There was a lot of flip chart paper, eating, and shots the first two days. Those first two days we (the trainees) stayed in a hotel in San Vincente, and got to know each other. And by Friday we were with our host families in smaller towns within a hald hour drive to San Vicente, whom we will stay with for 8 weeks. My family is great, I will learn Spanish very quickly there. They love to grill me when I make mistakes, but they don´t do it too often and when they do it´s in a loving way. Their food is super good! The chicken and eggs are the best, but everything else is really good too.

I made a bet with an other volunteer that I would kill and eat chicken before him at the hotel in DC-I think I will win tomorrow.
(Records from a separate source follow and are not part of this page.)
# chloride channel complex

Organism: Homo sapiens
Source: Harmonizome dataset GO Cellular Component Annotations 2015
Set type: cellular component

An ion channel complex through which chloride ions pass. (Gene Ontology, GO_0034707)

Genes (49):
CLIC3, GABRG1, CLCN1, GLRA4, GABRB3, GABRA1, GABRB2, CLIC2, CLIC1, GABRA2, GABRR1, GABRA4, GABRR2, GLRA3, TTYH2, CFTR, ANO1, ANO6, FXYD3, ANO2, CLCN2, GABRB1, GABRP, GABRG3, GLRA1,
FXYD1, BEST3, CLCNKB, CLCC1, CLIC4, BEST1, GLRB, GABRA6, TTYH3, CLIC5, GABRE, GABRA3, CLCNKA, GABRD, GABRA5, TTYH1, GABRR3, GABRG2, CLIC6, SLC26A6, GLRA2, BEST2, BEST4, GABRQ

Link: http://amigo.geneontology.org/amigo/term/GO:0034707
Organism: Canis lupus familiaris
Source: Gene Ontology annotations
Aspect: molecular function
Evidence codes: IEA electronic annotation

Genes annotated directly (2):
- HP (haptoglobin): enables, IEA
- AHSP: enables, IEA

Further genes annotated to more specific terms (3):
HBB, LOC485255, LOC609402

GO term: hemoglobin binding
Binding to hemoglobin, an oxygen carrying, conjugated protein containing four heme groups and globin.
Identifier: GO:0030492
Synonyms: haemoglobin binding
Parent terms: is a protein binding
Child terms with annotated genes: hemoglobin alpha binding (3)
# APOM

Organism: Homo sapiens
Source: miEAA, miRTarBase mature

microRNAs (13):
hsa-miR-3135b, hsa-miR-3184-3p, hsa-miR-3925-3p, hsa-miR-4267, hsa-miR-4300, hsa-miR-4487, hsa-miR-4633-3p, hsa-miR-5591-5p, hsa-miR-6500-5p, hsa-miR-6726-5p, hsa-miR-6874-5p, hsa-miR-766-3p, hsa-miR-920
GO term: G protein activity
Organism: Mus musculus
Source: Gene Ontology annotations
Aspect: molecular function
Evidence codes: IBA biological aspect of ancestor; IDA direct assay; IEA electronic annotation; IGI genetic interaction; IMP mutant phenotype; ISO sequence orthology; ISS sequence or structural similarity
A molecular function regulator that cycles between active GTP-bound and inactive GDP-bound states. In its active state, binds to a variety of effector proteins to regulate cellular processes. Intrinsic GTPase activity returns the G protein to its GDP-bound state. The return to the GDP-bound state can be accelerated by the action of a GTPase-activating protein (GAP).
Identifier: GO:0003925
Synonyms: signaling G protein activity
Parent terms: is a GTPase activity; is a molecular function regulator activity

Genes annotated directly (35):
- Adrb3 (adrenergic receptor, beta 3): enables, IDA PMID:10207024; ISO; IEA
- Arl2 (ADP-ribosylation factor-like 2): enables, IDA PMID:22002721
- Arl3 (ADP-ribosylation factor-like 3): enables, IDA PMID:22002721
- Cracr2a (calcium release activated channel regulator 2A): enables, IEA; ISO; ISS
- Gbp2 (guanylate binding protein 2): enables, ISO; ISS (directly positively regulates G protein activity) PMID:8706832
- Gbp5 (guanylate binding protein 5): enables, ISS (directly positively regulates G protein activity) PMID:20180847
- Gna11 (guanine nucleotide binding protein, alpha 11): enables, IMP (part of phospholipase C-activating G protein-coupled receptor signaling pathway; occurs in type B pancreatic cell; directly positively regulates phosphatidylinositol-4,5-bisphosphate phospholipase C activity) PMID:26075576; IBA; IEA; ISO; 1 more
- Gna12 (guanine nucleotide binding protein, alpha 12): enables, ISS; IBA; IEA; ISO
- Gna13 (guanine nucleotide binding protein, alpha 13): enables, ISS; IBA; IEA; ISO
- Gnai1 (G protein subunit alpha i1): enables, IBA; IEA; ISO
- Gnal (guanine nucleotide binding protein, alpha stimulating, olfactory type): enables, IDA PMID:21467038; IBA; IEA
- Gnao1 (guanine nucleotide binding protein, alpha O): enables, IDA PMID:10926822; IDA (has input Trpm1) PMID:26883481; IBA; IEA; 1 more
- Gnaq (guanine nucleotide binding protein, alpha q polypeptide): enables, IDA PMID:20966218; IMP (part of phospholipase C-activating G protein-coupled receptor signaling pathway; occurs in type B pancreatic cell; directly positively regulates phosphatidylinositol-4,5-bisphosphate phospholipase C activity) PMID:26075576; IDA (part of phospholipase C-activating G protein-coupled receptor signaling pathway; directly positively regulates phosphatidylinositol-4,5-bisphosphate phospholipase C activity) PMID:37991948; IBA; 2 more
- Gnas (GNAS complex locus): enables, IMP (directly positively regulates adenylate cyclase activity) PMID:12145344; IDA PMID:21467038; IBA; IEA; 1 more
- Gnat1 (G protein subunit alpha transducin 1): enables, ISS; IBA
- Gnat2 (G protein subunit alpha transducin 2): enables, IBA; IEA; ISO
- Rab10 (RAB10, member RAS oncogene family): enables, IMP PMID:22908308; IEA
- Rab17 (RAB17, member RAS oncogene family): enables, IMP PMID:9624171; IEA
- Rab24 (RAB24, member RAS oncogene family): enables, IMP PMID:26325487; IEA
- Rab28 (RAB28, member RAS oncogene family): enables, IMP PMID:30228185; IEA; ISS; ISO
- Rab33a (RAB33A, member RAS oncogene family): enables, IDA PMID:18448665; IEA
- Rab33b (RAB33B, member RAS oncogene family): enables, IMP PMID:16855591; IMP PMID:18448665; IEA; ISS; 1 more
- Rab34 (RAB34, member RAS oncogene family): enables, IMP PMID:12475955; IEA
- Rab35 (RAB35, member RAS oncogene family): enables, IDA PMID:22762500; IEA; ISO
- Rab37 (RAB37, member RAS oncogene family): enables, IDA PMID:38536817; IEA; ISO
- Rab38 (RAB38, member RAS oncogene family): enables, IMP PMID:21187289; IMP PMID:26620560; IEA
- Rab39b (RAB39B, member RAS oncogene family): enables, IMP PMID:25784538; IEA
- Rab3c (RAB3C, member RAS oncogene family): enables, IEA; ISS
- Rab44 (RAB44, member RAS oncogene family): enables, IMP PMID:33641252; IEA; ISO
- Rab7 (RAB7, member RAS oncogene family): enables, IDA PMID:16855591; IEA; ISO
- Rab7b (RAB7B, member RAS oncogene family): enables, ISS; IEA; ISO
- Rabl2 (RAB, member RAS oncogene family-like 2): enables, IDA PMID:23055941; IEA; ISO
- Rac1 (Rac family small GTPase 1): enables, IDA PMID:17058265; IDA (part of response to lipopolysaccharide) PMID:35263589; IDA PMID:35676269; IEA
- Rap1a (Rap1a member of RAS oncogene family): enables, IGI with Rap1a (part of adenylate cyclase-activating G protein-coupled receptor signaling pathway; occurs in dense core granule) PMID:18040047; IEA
- Rap1b (RAS related protein 1b): enables, IDA PMID:11056535; IGI with Rap1a (part of adenylate cyclase-activating G protein-coupled receptor signaling pathway; occurs in dense core granule) PMID:18040047; IEA

Genes annotated directly: enables, IBA (18):
Gng5c, Gna14, Gng4, Gng11, Gnai3, Gng5, Gng3, Gng10, Gng7, Gng12, Gnat3, Gna15, Gnai2, Gng8, Gng2, Gnaz, Gngt2, Gngt1

Genes annotated directly: enables, IEA (50):
- 4930544G11Rik (RIKEN cDNA 4930544G11 gene)
- Cdc42 (cell division cycle 42)
- Eras (ES cell-expressed Ras)
- Hras (Hras proto-oncogene, GTPase)
- Kras (Kras proto-oncogene, GTPase)
- Mras (muscle and microspikes RAS)
- Nras (Nras proto-oncogene, GTPase)
- Rab12 (RAB12, member RAS oncogene family)
- Rab15 (RAB15, member RAS oncogene family)
- Rab19 (RAB19, member RAS oncogene family)
- Rab20 (RAB20, member RAS oncogene family)
- Rab36 (RAB36, member RAS oncogene family)
- Rab40b (Rab40B, member RAS oncogene family)
- Rab42 (RAB42, member RAS oncogene family)
- Rab8b (RAB8B, member RAS oncogene family)
- Rab9b (RAB9B, member RAS oncogene family)
- Rabl6 (RAB, member RAS oncogene family-like 6)
- Rac2 (Rac family small GTPase 2)
- Rac3 (Rac family small GTPase 3)
- Rala (Ras like proto-oncogene A)
- Ralb (Ras like proto-oncogene B)
- Rap2b (RAP2B, member of RAS oncogene family)
- Rap2c (RAP2C, member of RAS oncogene family)
- Rasef (RAS and EF hand domain containing)
- Rasl10a (RAS-like, family 10, member A)
- Rasl10b (RAS-like, family 10, member B)
- Rasl11a (RAS-like, family 11, member A)
- Rasl11b (RAS-like, family 11, member B)
- Rasl12 (RAS-like, family 12)
- Rerg (RAS-like, estrogen-regulated, growth-inhibitor)
- Rergl (RERG/RAS-like)
- Rhob (ras homolog family member B)
- Rhobtb1 (Rho-related BTB domain containing 1)
- Rhobtb2 (Rho-related BTB domain containing 2)
- Rhoc (ras homolog family member C)
- Rhod (ras homolog family member D)
- Rhof (ras homolog family member F (in filopodia))
- Rhog (ras homolog family member G)
- Rhoh (ras homolog family member H)
- Rhoj (ras homolog family member J)
- Rhoq (ras homolog family member Q)
- Rhou (ras homolog family member U)
- Rhov (ras homolog family member V)
- Rit1 (Ras-like without CAAX 1)
- Rit2 (Ras-like without CAAX 2)
- Rnd1 (Rho family GTPase 1)
- Rnd2 (Rho family GTPase 2)
- Rnd3 (Rho family GTPase 3)
- Rras (RAS oncogene related)
- Rras2 (RAS oncogene related 2)

Genes annotated directly: enables, IEA; ISS; ISO (36):
Rab9, Rab25, Rab27b, Rab29, Rab26, Rab5a, Rab32, Rab13, Rab5c, Rap2a, Rab3b, Rab31, Rab18, Sar1b, Rab27a, Sar1a, Rab23, Rab6b, Rab4b, Rab30, Rab39a, Rab1a, Rab6a, Rab3a, Rab22a,
Rab21, Rab11b, Rab8a, Rab4a, Rab3d, Rab14, Rab40c, Rab43, Rab2a, Rab5b, Rab1b

Genes annotated directly: enables, ISO (6):
- 1700009N14Rik (RIKEN cDNA 1700009N14 gene)
- Gbp2b (guanylate binding protein 2b)
- Igtp (interferon gamma induced GTPase)
- Irgm1 (immunity-related GTPase family M member 1)
- Irgm2 (immunity-related GTPase family M member 2)
- Rasl2-9 (RAS-like, family 2, locus 9)

Genes annotated directly: enables, IEA; ISO (8):
- Arf1 (ARF GTPase 1)
- Arf6 (ARF GTPase 6)
- Arl8b (ADP-ribosylation factor-like 8B)
- Rab11a (RAB11A, member RAS oncogene family)
- Rab2b (RAB2B, member RAS oncogene family)
- Rabl3 (RAB, member RAS oncogene family-like 3)
- Ran (RAN, member RAS oncogene family)
- Rhoa (ras homolog family member A)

The town takes about 10 minutes to walk all the way across so it´s pretty big. There is a nice park in the center where the dogs hang out-oh yeah. There are sooo many dogs here the live in the street and howl terribly at night. There are lots of vistas where I can see for miles. Most of the stores here are in the front part of someones house so their living room might be the same as the store. All the houses have electricity and many nice things, and there running water one day a week.

The average day is 4 hours of language training, lunch, comunitty activities/language, then home for dinner and to talk to the family.

All in all everything here is great. The other trainees are awsome, and El Salvador had the lowest drop out rate of any of the 70 countries Peace Corps is in two years ago, and was in the lowest five last year.

Ciao for now,
Mateo

the only thing i would like is a splle chek!